Organism: Homo sapiens
Source: Harmonizome dataset CM4AI KOLF21J CRISPRi Gene Perturbation Atlas
Set type: gene perturbation
Association: gene-gene perturbation associations by differential expression of gene A following perturbation of gene B
Measurement: gene expression by RNA-seq

Increased expression (277):
GNMT, SCARF1, PUS10, BLOC1S3, ADGRG3, CNRIP1, PRLR, INHBC, IGSF23, RTP1, GPAT3, RNF128, ITGBL1, RPGRIP1, PDE1A, FANK1, FBXL8, HLA-DRA, BTBD17, RAD9B, PCDHGB7, WASL-DT, WNT3A, PROB1, NPFFR1,
TUBA4B, SLC37A2, HAPLN2, CORO1A, GTF2IRD2, GPRASP3, SEC14L4, MC1R, UCHL1, NXPH4, SPINK6, CX3CL1, ZNF492, MEP1B, WEE2, MYT1L, GJA9, GJA5, GJA3, HLF, LAPTM5, CELF2, TNFRSF13C, SPOCK2, DNAJC5G,
TAS2R31, TBX15, MYBPC1, SHCBP1L, GPR20, COA3, ASMT, UBE2T, TRPV2, GADL1, TPSD1, SNPH, NLRP10, TMEM72, SIRT2, LBP, GRIA2, GSTM2, HBA1, BMP8A, APOA2, CA9, GFAP, COL8A2, GCSH,
TNC, XCL2, ASB10, SLC25A45, EXOC1L, RIPOR1, PSPN, LINGO3, SUDS3, ALX4, SF3B6, PLCZ1, CCN5, C1QTNF9B, ANO6, KLB, MASP2, H2BC12, GUCY1A1, LOC124904542, SMIM35, IQCN, IHO1, TMEM225B, TAFA1,
CFAP141, RTL5, PLPP4, ACOD1, CCDC198, CCN6, CCDC43, ASIC1, MAL, THPO, DAO, OR6C2, SERTAD4, IRF8, CLDN2, CAPN11, DDX47, ISM2, CPNE5, CPED1, CD48, TACSTD2, CCDC102A, TAS1R1, VCX3B,
PHLDB3, SAA1, CELA2A, CACNG4, CLDN23, RASAL2, PRRT1, TLR3, S1PR3, SPDYE6, LCN12, CEACAM19, DDX60, ZNF541, C6orf163, RSPH10B2, THTPA, ZSCAN16, WFDC1, GOLGA6B, TDRD10, PLET1, CCDC179, RASGRP3, EDN2,
BRDT, HHAT, SMYD1, GNG8, DOC2B, CASS4, NCR3LG1, BMX, APOB, NPIPB15, NPPA, LRRC4C, FNDC1, KCNK3, EPGN, RHBDL1, KLK6, LDLRAD2, PAQR9, HLA-G, SERPINB4, SERPINB5, OPTC, MGP, OTULIN,
PPP1R27, EOMES, SMPD3, LRRC24, PFN4, FLRT3, LHX2, RELN, KCNV1, SPEF1, GLB1L2, LSMEM1, EPHA3, RBM20, LRRC3, DMRT1, IP6K3, INSM1, CTSK, LY6G6C, ANKRD30B, ZNF804B, AZU1, ADAM21, PPP1R37,
SPAG6, ABCA4, ZNF879, TSHZ1, PTPN7, MEIOB, EFEMP2, MMRN1, CD160, CSTB, ORMDL1, AMIGO3, GALNT9, TMEM184A, PITX2, OR14A2, ADH4, ARGFX, F13A1, BLVRB, SFN, LRRIQ4, PHYHIPL, DMBT1, IL12A,
TTLL2, MAGEB17, IL2RG, LGR5, RHAG, CYP26A1, PARP15, MMP20, SETSIP, BCAS1, NPIPA7, TRPM8, ASAH2, CDKL5, PVALB, PTTG1, SLC9A1, SFRP2, TM6SF1, CARNMT1, ZDHHC11B, SUPT20H, NEGR1, ADAMTS10, UBC,
HADHB, PRXL2A, SEC11A, GABARAPL1, GRID2IP, RB1CC1, BRIX1, CHPF2, WDR81, CD200R1L, RAB39B, MGAT3, EPHA1, GPR153, MED26, MARCHF1, PRX, DESI2, NXNL2, CYP2U1, SYNGR1, ZNF649, IGSF9B, IRS4, NFX1,
SEC62, IQGAP2

Decreased expression (176):
GLTP, ZNF778, PIDD1, MRM1, TMCO6, TMEM269, AGRN, SAMD14, BHLHE41, ZNF668, CLIP3, TRMT9B, NPHS1, TRPC6, WASF1, PNCK, FCRL5, ERN2, ATP9B, USF1, CSMD3, EBNA1BP2, FAM24B, DCST2, RHOV,
DYRK4, LEP, ARID5A, ZNF30, IKZF1, CHD3, S100A2, SMURF1, OXCT2, SH3RF3, SH2D2A, IFITM3, NPR1, SPDYE5, RPN2, NBPF10, RPL23, CAPN6, BEND6, TUBGCP6, NFIX, H3-3A, SMIM38, TRAPPC14, FLACC1,
KIAA0040, NKAP, BEST1, KLF16, DNMT3A, IFIT3, JAGN1, NUBPL, LASP1NB, FAM171A1, INAFM1, AMY2B, RASAL3, PPM1F, GARIN2, OTX1, CTF1, TAPBPL, ASIP, VSTM5, CERS1, NBPF20, FBXL22, GPER1, SARM1,
SERINC1, PMEPA1, ZNF624, CLPX, STK38L, KEL, SV2C, MXD1, GLRA1, GSTO2, RAPGEF5, FERMT3, MMP11, CLUL1, ELP3, COL5A3, ZNF112, STRAP, LIF, DNAJB7, OSCAR, CMTM6, MTPAP, HPRT1, RUSC2,
OSBPL8, CPE, RBM39, GPR108, ACD, DARS2, TIGD5, ZNF275, SOCS1, MKNK2, PTK2, SHPK, PEX11A, XKR4, OTX2, PAPPA, CATSPERG, SPEG, WDR75, ADAMTS19, NOP14, SHOC2, SLAIN1, HCN1, SMAGP,
STXBP1, SCAMP3, RDX, NOL8, CCDC171, NBPF8, CEP15, ALS2CL, CDK7, KIF26A, CTHRC1, NALCN, INKA1, WDPCP, NXPH1, TNFAIP2, SLC8A3, HARBI1, H3C4, ZNF408, PJVK, ZFR, GARIN1B, FAM151A, SCTR,
ARSD, ZNF25, CALCR, APELA, SLC45A3, OR1F1, ABCA12, FBN3, F8, BAG3, NFIL3, CCZ1B, ATP5PO, BAG1, ZNF610, SDHAF4, PHEX, DYNLT5, STAT4, MEI4, DMAP1, TP53BP1, ASTN1, DDX59, HIRIP3,
THOC1

Gene set: NPLOC4
nuclear protein localization 4 homolog (S. cerevisiae).  (NCBI Entrez Gene Database, 55666)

# # # #

Give back each record, exactly as it reads.

* _RESULT OF THE TASK_:
Organism: Homo sapiens
Source: Harmonizome dataset CM4AI KOLF21J CRISPRi Gene Perturbation Atlas
Set type: gene perturbation
Association: gene-gene perturbation associations by differential expression of gene A following perturbation of gene B
Measurement: gene expression by RNA-seq

Increased expression (277):
GNMT, SCARF1, PUS10, BLOC1S3, ADGRG3, CNRIP1, PRLR, INHBC, IGSF23, RTP1, GPAT3, RNF128, ITGBL1, RPGRIP1, PDE1A, FANK1, FBXL8, HLA-DRA, BTBD17, RAD9B, PCDHGB7, WASL-DT, WNT3A, PROB1, NPFFR1,
TUBA4B, SLC37A2, HAPLN2, CORO1A, GTF2IRD2, GPRASP3, SEC14L4, MC1R, UCHL1, NXPH4, SPINK6, CX3CL1, ZNF492, MEP1B, WEE2, MYT1L, GJA9, GJA5, GJA3, HLF, LAPTM5, CELF2, TNFRSF13C, SPOCK2, DNAJC5G,
TAS2R31, TBX15, MYBPC1, SHCBP1L, GPR20, COA3, ASMT, UBE2T, TRPV2, GADL1, TPSD1, SNPH, NLRP10, TMEM72, SIRT2, LBP, GRIA2, GSTM2, HBA1, BMP8A, APOA2, CA9, GFAP, COL8A2, GCSH,
TNC, XCL2, ASB10, SLC25A45, EXOC1L, RIPOR1, PSPN, LINGO3, SUDS3, ALX4, SF3B6, PLCZ1, CCN5, C1QTNF9B, ANO6, KLB, MASP2, H2BC12, GUCY1A1, LOC124904542, SMIM35, IQCN, IHO1, TMEM225B, TAFA1,
CFAP141, RTL5, PLPP4, ACOD1, CCDC198, CCN6, CCDC43, ASIC1, MAL, THPO, DAO, OR6C2, SERTAD4, IRF8, CLDN2, CAPN11, DDX47, ISM2, CPNE5, CPED1, CD48, TACSTD2, CCDC102A, TAS1R1, VCX3B,
PHLDB3, SAA1, CELA2A, CACNG4, CLDN23, RASAL2, PRRT1, TLR3, S1PR3, SPDYE6, LCN12, CEACAM19, DDX60, ZNF541, C6orf163, RSPH10B2, THTPA, ZSCAN16, WFDC1, GOLGA6B, TDRD10, PLET1, CCDC179, RASGRP3, EDN2,
BRDT, HHAT, SMYD1, GNG8, DOC2B, CASS4, NCR3LG1, BMX, APOB, NPIPB15, NPPA, LRRC4C, FNDC1, KCNK3, EPGN, RHBDL1, KLK6, LDLRAD2, PAQR9, HLA-G, SERPINB4, SERPINB5, OPTC, MGP, OTULIN,
PPP1R27, EOMES, SMPD3, LRRC24, PFN4, FLRT3, LHX2, RELN, KCNV1, SPEF1, GLB1L2, LSMEM1, EPHA3, RBM20, LRRC3, DMRT1, IP6K3, INSM1, CTSK, LY6G6C, ANKRD30B, ZNF804B, AZU1, ADAM21, PPP1R37,
SPAG6, ABCA4, ZNF879, TSHZ1, PTPN7, MEIOB, EFEMP2, MMRN1, CD160, CSTB, ORMDL1, AMIGO3, GALNT9, TMEM184A, PITX2, OR14A2, ADH4, ARGFX, F13A1, BLVRB, SFN, LRRIQ4, PHYHIPL, DMBT1, IL12A,
TTLL2, MAGEB17, IL2RG, LGR5, RHAG, CYP26A1, PARP15, MMP20, SETSIP, BCAS1, NPIPA7, TRPM8, ASAH2, CDKL5, PVALB, PTTG1, SLC9A1, SFRP2, TM6SF1, CARNMT1, ZDHHC11B, SUPT20H, NEGR1, ADAMTS10, UBC,
HADHB, PRXL2A, SEC11A, GABARAPL1, GRID2IP, RB1CC1, BRIX1, CHPF2, WDR81, CD200R1L, RAB39B, MGAT3, EPHA1, GPR153, MED26, MARCHF1, PRX, DESI2, NXNL2, CYP2U1, SYNGR1, ZNF649, IGSF9B, IRS4, NFX1,
SEC62, IQGAP2

Decreased expression (176):
GLTP, ZNF778, PIDD1, MRM1, TMCO6, TMEM269, AGRN, SAMD14, BHLHE41, ZNF668, CLIP3, TRMT9B, NPHS1, TRPC6, WASF1, PNCK, FCRL5, ERN2, ATP9B, USF1, CSMD3, EBNA1BP2, FAM24B, DCST2, RHOV,
DYRK4, LEP, ARID5A, ZNF30, IKZF1, CHD3, S100A2, SMURF1, OXCT2, SH3RF3, SH2D2A, IFITM3, NPR1, SPDYE5, RPN2, NBPF10, RPL23, CAPN6, BEND6, TUBGCP6, NFIX, H3-3A, SMIM38, TRAPPC14, FLACC1,
KIAA0040, NKAP, BEST1, KLF16, DNMT3A, IFIT3, JAGN1, NUBPL, LASP1NB, FAM171A1, INAFM1, AMY2B, RASAL3, PPM1F, GARIN2, OTX1, CTF1, TAPBPL, ASIP, VSTM5, CERS1, NBPF20, FBXL22, GPER1, SARM1,
SERINC1, PMEPA1, ZNF624, CLPX, STK38L, KEL, SV2C, MXD1, GLRA1, GSTO2, RAPGEF5, FERMT3, MMP11, CLUL1, ELP3, COL5A3, ZNF112, STRAP, LIF, DNAJB7, OSCAR, CMTM6, MTPAP, HPRT1, RUSC2,
OSBPL8, CPE, RBM39, GPR108, ACD, DARS2, TIGD5, ZNF275, SOCS1, MKNK2, PTK2, SHPK, PEX11A, XKR4, OTX2, PAPPA, CATSPERG, SPEG, WDR75, ADAMTS19, NOP14, SHOC2, SLAIN1, HCN1, SMAGP,
STXBP1, SCAMP3, RDX, NOL8, CCDC171, NBPF8, CEP15, ALS2CL, CDK7, KIF26A, CTHRC1, NALCN, INKA1, WDPCP, NXPH1, TNFAIP2, SLC8A3, HARBI1, H3C4, ZNF408, PJVK, ZFR, GARIN1B, FAM151A, SCTR,
ARSD, ZNF25, CALCR, APELA, SLC45A3, OR1F1, ABCA12, FBN3, F8, BAG3, NFIL3, CCZ1B, ATP5PO, BAG1, ZNF610, SDHAF4, PHEX, DYNLT5, STAT4, MEI4, DMAP1, TP53BP1, ASTN1, DDX59, HIRIP3,
THOC1

Gene set: NPLOC4
nuclear protein localization 4 homolog (S. cerevisiae).  (NCBI Entrez Gene Database, 55666)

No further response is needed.